Comunicación intercultural para un mundo más humano y diverso

UN is asking to incorporate the comunication in the agenda of the Permanente Forum

Intervention by Jorge Agurto, Perú, of Servindi Intercultural Communications Services at United Nations Permanent Forum on Indigenous Issues, 6th Session, May 2007, Topic 9: Future work of the Forum, including new issues.

All human beings have the right to the freedom of expression, as one of their essential human rights. Likewise, Indigenous peoples enjoy the collective right to communication. This right is essential to their identity and development, and it must be exercised as part of their right to self-determination.

Indigenous persons who communicate through all forms of media are social agents of their communities. They have a noble social calling and they serve a very important function, as they disseminate Indigenous languages through oral, written, artistic, visual and electronic media. Thus, they also contribute to cultural diversity and inclusion.
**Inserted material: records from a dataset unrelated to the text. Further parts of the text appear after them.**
AGORA2 Salmonella enterica subsp enterica serovar Enteritidis str CDC 2010K 0956: genome-scale metabolic model of Salmonella enterica subsp enterica serovar Enteritidis str CDC 2010K 0956 (version 2.01)
AGORA2 reconstructs the metabolism of human-associated microbes: drafts from KBase/ModelSEED refined with the DEMETER pipeline (Heinken et al. 2023, PMID 36658342).

The model has 1882 reactions, 1537 metabolites and 943 genes. Metabolites by compartment: cytosol 1161, extracellular space 188, periplasm 188.

Subsystems (reactions, genes):
- Transport, periplasmatic: 406, 0
- Exchange/demand reaction: 206, 102
- Glycerophospholipid metabolism: 189, 26
- Fatty acid synthesis: 127, 8
- Nucleotide interconversion: 75, 42
- Vitamin B12 metabolism: 36, 28
- Glycolysis/gluconeogenesis: 35, 36
- Cell wall biosynthesis: 35, 23
- Arginine and proline metabolism: 33, 32
- Valine, leucine, and isoleucine metabolism: 31, 33
- Reactions with no subsystem: 31, 17
- Lipopolysaccharide biosynthesis: 30, 24
- Pentose phosphate pathway: 28, 30
- Ubiquinone and other terpenoid-quinone biosynthesis: 24, 18
- Pyruvate metabolism: 24, 33
- Folate metabolism: 23, 18
- Pyrimidine synthesis: 23, 17
- Citric acid cycle: 22, 33
- Methionine and cysteine metabolism: 20, 22
- Starch and sucrose metabolism: 20, 13
- Fructose and mannose metabolism: 19, 20
- Peptide metabolism: 18, 7
- Glycine, serine, alanine, and threonine metabolism: 18, 24
- NAD metabolism: 18, 17
- Biotin metabolism: 17, 9
- Histidine metabolism: 17, 15
- Pentose and glucuronate interconversions: 16, 18
- Aminosugar metabolism: 16, 16
- Lysine metabolism: 15, 12
- Terpenoid backbone biosynthesis: 15, 9
- Tyrosine metabolism: 14, 17
- Vitamin B6 metabolism: 13, 13
- Purine catabolism: 13, 12
- Purine synthesis: 13, 12
- Thiamine metabolism: 13, 14
- Vitamin B2 metabolism: 13, 13
- CoA synthesis: 12, 11
- Pyrimidine catabolism: 12, 8
- Propanoate metabolism: 11, 17
- Drug metabolism: 11, 2
- Phenylalanine metabolism: 11, 21
- Glyoxylate and dicarboxylate metabolism: 11, 20
- Butanoate metabolism: 10, 10
- Fatty acid oxidation: 10, 7
- Alanine and aspartate metabolism: 10, 17
- Glutamate metabolism: 9, 13
- Tryptophan metabolism: 9, 12
- Heme synthesis: 9, 8
- Galactose metabolism: 9, 10
- Glutathione metabolism: 8, 12
- Urea cycle: 7, 10
- Ascorbate and aldarate metabolism: 6, 4
- Sulfur metabolism: 6, 8
- Unassigned: 6, 11
- Others: 5, 6
- Beta-alanine metabolism: 4, 3
- Nucleotide salvage pathway: 4, 4
- Cholesterol metabolism: 4, 3
- Tetrahydrobiopterin metabolism: 3, 2
- Plant polysaccharide degradation: 3, 1
- Inositol phosphate metabolism: 3, 1
- Nitrogen metabolism: 3, 2
- ROS detoxification: 3, 7
- Biosynthesis of siderophore group nonribosomal peptides: 2, 2
- Nucleotide sugar metabolism: 2, 5
- tRNA Charging: 2, 2
- Carbon fixation pathways in prokaryotes: 1, 2
- Phosphonate and phosphinate metabolism: 1, 1
- Aminobenzoate degradation: 1, 2
- Transport, extracellular: 1, 0
- Miscellaneous: 1, 2
- Squalene and cholesterol synthesis: 1, 1
- Aminophosphonate metabolism: 1, 1
- Oxidative phosphorylation: 1, 1
- Lipoate metabolism: 1, 2
- Selenoamino acid metabolism: 1, 1
- Naphthalene degradation: 1, 1
One subsystem of Brevundimonas-naejangsanensis (paromita98/RECONSTRUCTION-OF-GENOME-SCALE-METABOLIC-MODEL), a genome-scale metabolic model of Brevundimonas naejangsanensis: 14 reactions and 3 genes.

1. 2-phospho-D-glycerate hydro-lyase (phosphoenolpyruvate-forming), EC 4.2.1.11
   2-Phospho-D-glycerate ⇌ H2O + Phosphoenolpyruvate  (cytosol)
   Genes: NZ_CP032707_1_2659360_2658086

2. ATP:pyruvate 2-O-phosphotransferase, EC 2.7.1.40
   H+ + ADP + Phosphoenolpyruvate → Pyruvate + ATP  (cytosol)
   Genes: NZ_CP032707_1_474819_473431

3. pyruvate ferredoxin oxidoreductase, EC 1.2.7.1, 1.2.7.2
   H+ + CO2 + Acetyl-CoA + 2 Reducedferredoxin ⇌ Pyruvate + CoA + 2 Oxidizedferredoxin  (cytosol)

4. PDH2, EC 1.2.7.1, 1.2.7.2
   2 H+ + Pyruvate + CoA + FMN → CO2 + Acetyl-CoA + FMNH2  (cytosol)

5. 2-oxobutanoate:ferredoxin 2-oxidoreductase (CoA-propionylating), EC 1.2.7.1, 1.2.7.2
   CoA + 2-Oxobutyrate + 2 Oxidizedferredoxin → H+ + CO2 + Propionyl-CoA + 2 Reducedferredoxin  (cytosol)

6. GTP:pyruvate 2-O-phosphotransferase, EC 2.7.1.40
   H+ + Phosphoenolpyruvate + GDP → Pyruvate + GTP  (cytosol)
   Genes: NZ_CP032707_1_474819_473431

7. CTP:pyruvate 2-O-phosphotransferase, EC 2.7.1.40
   H+ + Phosphoenolpyruvate + CDP → Pyruvate + CTP  (cytosol)
   Genes: NZ_CP032707_1_474819_473431

8. UTP:pyruvate 2-O-phosphotransferase, EC 2.7.1.40
   H+ + UDP + Phosphoenolpyruvate → Pyruvate + UTP  (cytosol)
   Genes: NZ_CP032707_1_474819_473431

9. ITP:pyruvate 2-O-phosphotransferase, EC 2.7.1.40
   H+ + Phosphoenolpyruvate + IDP → Pyruvate + ITP  (cytosol)
   Genes: NZ_CP032707_1_474819_473431

10. dATP:pyruvate 2-O-phosphotransferase, EC 2.7.1.40
   H+ + Phosphoenolpyruvate + dADP → Pyruvate + dATP  (cytosol)
   Genes: NZ_CP032707_1_474819_473431

11. dGTP:pyruvate 2-O-phosphotransferase, EC 2.7.1.40
   H+ + Phosphoenolpyruvate + dGDP → Pyruvate + dGTP  (cytosol)
   Genes: NZ_CP032707_1_474819_473431

12. NTP:pyruvate O2-phosphotransferase, EC 2.7.1.40
   H+ + Phosphoenolpyruvate + NDP → Pyruvate + NTP  (cytosol)
   Genes: NZ_CP032707_1_474819_473431

13. D-gluconate hydro-lyase (2-dehydro-3-deoxy-D-gluconate-forming), EC 4.2.1.140, 4.2.1.39
   GLCN → H2O + 2-keto-3-deoxygluconate  (cytosol)
   Genes: NZ_CP032707_1_1287361_1285694

14. 3-Phospho-D-erythronate hydro-lyase, EC 4.2.1.11
   3-Phospho-D-erythronate ⇌ H2O + Phosphoenol-4-deoxy-3-tetrulosonate  (cytosol)
   Genes: NZ_CP032707_1_2659360_2658086

Subsystem: Entner-Doudoroff pathway II (non-phosphorylative)
43922. R122426
   Indole-3-acetate + Tetracosanoyl-CoA <=> Tetracosanoic acid + S-2-(Indol-3-yl)acetyl-CoA

43923. R122427
   Indole-3-acetate + Icosenoyl-CoA <=> S-2-(Indol-3-yl)acetyl-CoA + Icosenoic acid

43924. R122428
   Indole-3-acetate + Docosenoyl-CoA <=> Erucic acid + S-2-(Indol-3-yl)acetyl-CoA

43925. R122429
   Indole-3-acetate + Tetracosenoyl-CoA <=> (15Z)-Tetracosenoic acid + S-2-(Indol-3-yl)acetyl-CoA

43926. R122430
   Indole-3-acetate + (13Z,16Z)-Docosadi-13,16-enoyl-CoA <=> S-2-(Indol-3-yl)acetyl-CoA + 13,16-Docosadienoic acid

43927. R122431
   Indole-3-acetate + beta-Phenylalanoyl-CoA <=> S-2-(Indol-3-yl)acetyl-CoA + L-beta-Phenylalanine

43928. R122432
   Indole-3-acetate + (25R)-3alpha,7alpha-Dihydroxy-5beta-cholestanoyl-CoA <=> 3alpha,7alpha-Dihydroxy-5beta-cholestanate + S-2-(Indol-3-yl)acetyl-CoA

43929. R122433
   Indole-3-acetate + 3-Methylfumaryl-CoA <=> Mesaconate + S-2-(Indol-3-yl)acetyl-CoA

43930. R122434
   Indole-3-acetate + Sulfoacetyl-CoA <=> Sulfoacetate + S-2-(Indol-3-yl)acetyl-CoA

43931. R118729
   Butanoic acid + Sulfoacetyl-CoA <=> Butanoyl-CoA + Sulfoacetate

43932. R118791
   (S)-Malate + Sulfoacetyl-CoA <=> L-Malyl-CoA + Sulfoacetate

43933. R118977
   Hexadecanoic acid + Sulfoacetyl-CoA <=> Palmitoyl-CoA + Sulfoacetate

43934. R119006
   Citrate + Sulfoacetyl-CoA <=> (3S)-Citryl-CoA + Sulfoacetate

43935. R119152
   Acetoacetate + Sulfoacetyl-CoA <=> Acetoacetyl-CoA + Sulfoacetate

43936. R119321
   (S)-Lactate + Sulfoacetyl-CoA <=> Lactoyl-CoA + Sulfoacetate

43937. R119435
   Arachidonate + Sulfoacetyl-CoA <=> Arachidonyl-CoA + Sulfoacetate

43938. R119547
   3-Oxopropanoate + Sulfoacetyl-CoA <=> 3-Oxopropionyl-CoA + Sulfoacetate

43939. R119725
   p-Coumaroyl-CoA + Sulfoacetate <=> 4-Coumarate + Sulfoacetyl-CoA

43940. R119919
   3-Oxoacyl-CoA + Sulfoacetate <=> 3-Oxo acid + Sulfoacetyl-CoA

43941. R118681
   Butanoyl-CoA + 3-Oxo acid <=> Butanoic acid + 3-Oxoacyl-CoA

43942. R117871
   Acetate + Butyryl-[acp] <=> Butanoic acid + Acetyl-[acyl-carrier protein]

43943. R118638
   Butanoyl-CoA + Icosadienoic acid <=> Butanoic acid + (11Z,14Z)-Icosadienoyl-CoA

43944. R118775
   L-Malyl-CoA + Icosadienoic acid <=> (S)-Malate + (11Z,14Z)-Icosadienoyl-CoA

43945. R118888
   Palmitoyl-CoA + Icosadienoic acid <=> Hexadecanoic acid + (11Z,14Z)-Icosadienoyl-CoA

43946. R118990
   (3S)-Citryl-CoA + Icosadienoic acid <=> Citrate + (11Z,14Z)-Icosadienoyl-CoA

43947. R119128
   Acetoacetyl-CoA + Icosadienoic acid <=> Acetoacetate + (11Z,14Z)-Icosadienoyl-CoA

43948. R119305
   Lactoyl-CoA + Icosadienoic acid <=> (S)-Lactate + (11Z,14Z)-Icosadienoyl-CoA

43949. R119419
   Arachidonyl-CoA + Icosadienoic acid <=> Arachidonate + (11Z,14Z)-Icosadienoyl-CoA

43950. R119531
   3-Oxopropionyl-CoA + Icosadienoic acid <=> 3-Oxopropanoate + (11Z,14Z)-Icosadienoyl-CoA

43951. R119638
   p-Coumaroyl-CoA + Icosadienoic acid <=> 4-Coumarate + (11Z,14Z)-Icosadienoyl-CoA

43952. R119834
   3-Oxoacyl-CoA + Icosadienoic acid <=> 3-Oxo acid + (11Z,14Z)-Icosadienoyl-CoA

43953. R119929
   Oxalyl-CoA + Icosadienoic acid <=> Oxalate + (11Z,14Z)-Icosadienoyl-CoA

43954. R120027
   L-Carnitine + (11Z,14Z)-Icosadienoyl-CoA <=> Icosadienoic acid + L-Carnitinyl-CoA

43955. R120232
   4-Aminobutanoyl-CoA + Icosadienoic acid <=> 4-Aminobutanoate + (11Z,14Z)-Icosadienoyl-CoA

43956. R120363
   Long-chain carboxylate + (11Z,14Z)-Icosadienoyl-CoA <=> Icosadienoic acid + Short-chain acyl-CoA

43957. R120465
   (S)-3-Hydroxy-3-methylglutaryl-CoA + Icosadienoic acid <=> 3-Hydroxy-3-methylglutarate + (11Z,14Z)-Icosadienoyl-CoA

43958. R120688
   Sinapoyl-CoA + Icosadienoic acid <=> Sinapate + (11Z,14Z)-Icosadienoyl-CoA

43959. R120778
   Stearoyl-CoA + Icosadienoic acid <=> Octadecanoic acid + (11Z,14Z)-Icosadienoyl-CoA

43960. R120872
   Glutarate + (11Z,14Z)-Icosadienoyl-CoA <=> Glutaryl-CoA + Icosadienoic acid

43961. R120971
   Itaconyl-CoA + Icosadienoic acid <=> Itaconate + (11Z,14Z)-Icosadienoyl-CoA

43962. R121065
   Oleoyl-CoA + Icosadienoic acid <=> (9Z)-Octadecenoic acid + (11Z,14Z)-Icosadienoyl-CoA

43963. R121155
   Cinnamoyl-CoA + Icosadienoic acid <=> trans-Cinnamate + (11Z,14Z)-Icosadienoyl-CoA

43964. R121246
   Phenylacetyl-CoA + Icosadienoic acid <=> Phenylacetic acid + (11Z,14Z)-Icosadienoyl-CoA

43965. R121329
   2,3-Dehydroacyl-CoA + Icosadienoic acid <=> 2,3-Ene acid + (11Z,14Z)-Icosadienoyl-CoA

43966. R121420
   2-Methylpropanoyl-CoA + Icosadienoic acid <=> 2-Methylpropanoate + (11Z,14Z)-Icosadienoyl-CoA

43967. R121502
   (3S)-3-Hydroxyacyl-CoA + Icosadienoic acid <=> 3-Hydroxymonocarboxylic acid + (11Z,14Z)-Icosadienoyl-CoA

43968. R121590
   4-Hydroxyphenylacetyl-CoA + Icosadienoic acid <=> 4-Hydroxyphenylacetate + (11Z,14Z)-Icosadienoyl-CoA

43969. R121677
   (S)-Methylmalonyl-CoA + Icosadienoic acid <=> Methylmalonate + (11Z,14Z)-Icosadienoyl-CoA

43970. R121813
   Choloyl-CoA + Icosadienoic acid <=> Cholic acid + (11Z,14Z)-Icosadienoyl-CoA

43971. R121963
   Pentanoyl-CoA + Icosadienoic acid <=> Pentanoate + (11Z,14Z)-Icosadienoyl-CoA

43972. R122051
   Citramalyl-CoA + Icosadienoic acid <=> Citramalate + (11Z,14Z)-Icosadienoyl-CoA

43973. R122141
   3-Oxoadipyl-CoA + Icosadienoic acid <=> 3-Oxoadipate + (11Z,14Z)-Icosadienoyl-CoA

43974. R122245
   Crotonoyl-CoA + Icosadienoic acid <=> 2-Butenoate + (11Z,14Z)-Icosadienoyl-CoA

43975. R122330
   Propenoyl-CoA + Icosadienoic acid <=> Acrylic acid + (11Z,14Z)-Icosadienoyl-CoA

43976. R122522
   4-Hydroxybutyryl-CoA + Icosadienoic acid <=> 4-Hydroxybutanoic acid + (11Z,14Z)-Icosadienoyl-CoA

43977. R122604
   3-Hydroxypropionyl-CoA + Icosadienoic acid <=> 3-Hydroxypropanoate + (11Z,14Z)-Icosadienoyl-CoA

43978. R122682
   (11Z,14Z)-Icosadienoyl-CoA + 2-Methylbutyrate <=> 2-Methylbutanoyl-CoA + Icosadienoic acid

43979. R122753
   6-Carboxyhexanoyl-CoA + Icosadienoic acid <=> Pimelate + (11Z,14Z)-Icosadienoyl-CoA

43980. R122826
   2-Hydroxyglutaryl-CoA + Icosadienoic acid <=> (R)-2-Hydroxyglutarate + (11Z,14Z)-Icosadienoyl-CoA

43981. R122906
   (S)-3-Hydroxybutanoyl-CoA + Icosadienoic acid <=> (R)-3-Hydroxybutanoate + (11Z,14Z)-Icosadienoyl-CoA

This said, the majority of Indigenous peoples lack their own media channels and have difficulty accessing other public and private ones. Indigenous communicators are subject to threats, prosecution and abuse by corrupt authorities and powerful groups that violate communities’ rights.

As if this weren’t enough, Indigenous communicators are discriminated against for lacking diplomas in journalism or memberships in professional associations. Despite the fact that community radio is recognized in many countries, in Peru, for example, there is not one single community radio station that holds legal status.

This is mainly due to the government’s lack of political will, shown by the fact that it has not updated the National Radiowaves Plan in rural areas; furthermore, it makes running these stations very difficult due to the large amount of centralized, bureaucratic paperwork that must completed in order for them to become legal.

Thus, thousands of community radio stations are considered “pirate,” or illegal, stations, despite their expressed desire for legality. Proof of the abuse that community radio stations suffer is the law that sanctions use of the radio wave spectrum without a license, defining it as “aggravated theft,” and punishes broadcasters, who are looked down upon as “pirates,” punishable with up to twelve years in prison.

These affronts to Indigenous Peoples’ right to communication are occurring throughout the world. This situation threatens to become worse with the increasing use of digital radio, whose licenses are often granted with bias in favor special interest groups who monopolize the radio waves, or religious groups who are given unrestricted access.

Given all of the above, as an expression of the sentiments of Peru’s Indigenous media communicators, who have joined forces under REDCIP, the Peruvian Indigenous Communicators’ Network – and in accordance with some of the proposals formulated by the President of the Confederation of Indigenous Peoples of Bolivia (CIDOB) - Servindi Intercultural Communications Services requests that the Permanent Forum:

1. Ensure that Indigenous persons who communicate through the media are recognized as social agents of their communities who carry out an important social and cultural function, thus contributing to cultural diversity and inclusion.

2. Disseminate the regulatory principles and frameworks that guarantee the right to freedom of expression and communication, in particular those which establish that, “compulsory membership or the requirement of a university degree for the practice of journalism constitutes unlawful restrictions of freedom of expression.” (Declaration of the Principles on Freedom of Expression, approved by the Interamerican Commission on Human Rights (ICHR), a body of the Organization of American States (OAS).)

3. Request that States guarantee unlimited respect for Indigenous communicators’ informative activities, and that they are able to fully exercise their rights to freedom of expression and communication.

4. Encourage States to promote the media’s adoption of intercultural codes of ethics, so as to avoid ethnic and cultural stereotypes that discriminate against and degrade Indigenous citizens.

5. Promote communication as a crosscutting topic fundamental to Indigenous Peoples’ development and push for it to be dealt with in an international seminar specifically dedicated to this topic.

6. Incorporate a session on the topic of the Indigenous peoples’ right to communication into the Permanent Forum. The objective of this session would be to evaluate this situation and related threats, as well as to assess States’ compliance with agreements adopted by the World Summit on Information Societies (WSIS), held in two phases (Geneva 2003 and Tunisia 2005), whose goal was to contribute to narrowing the digital divide.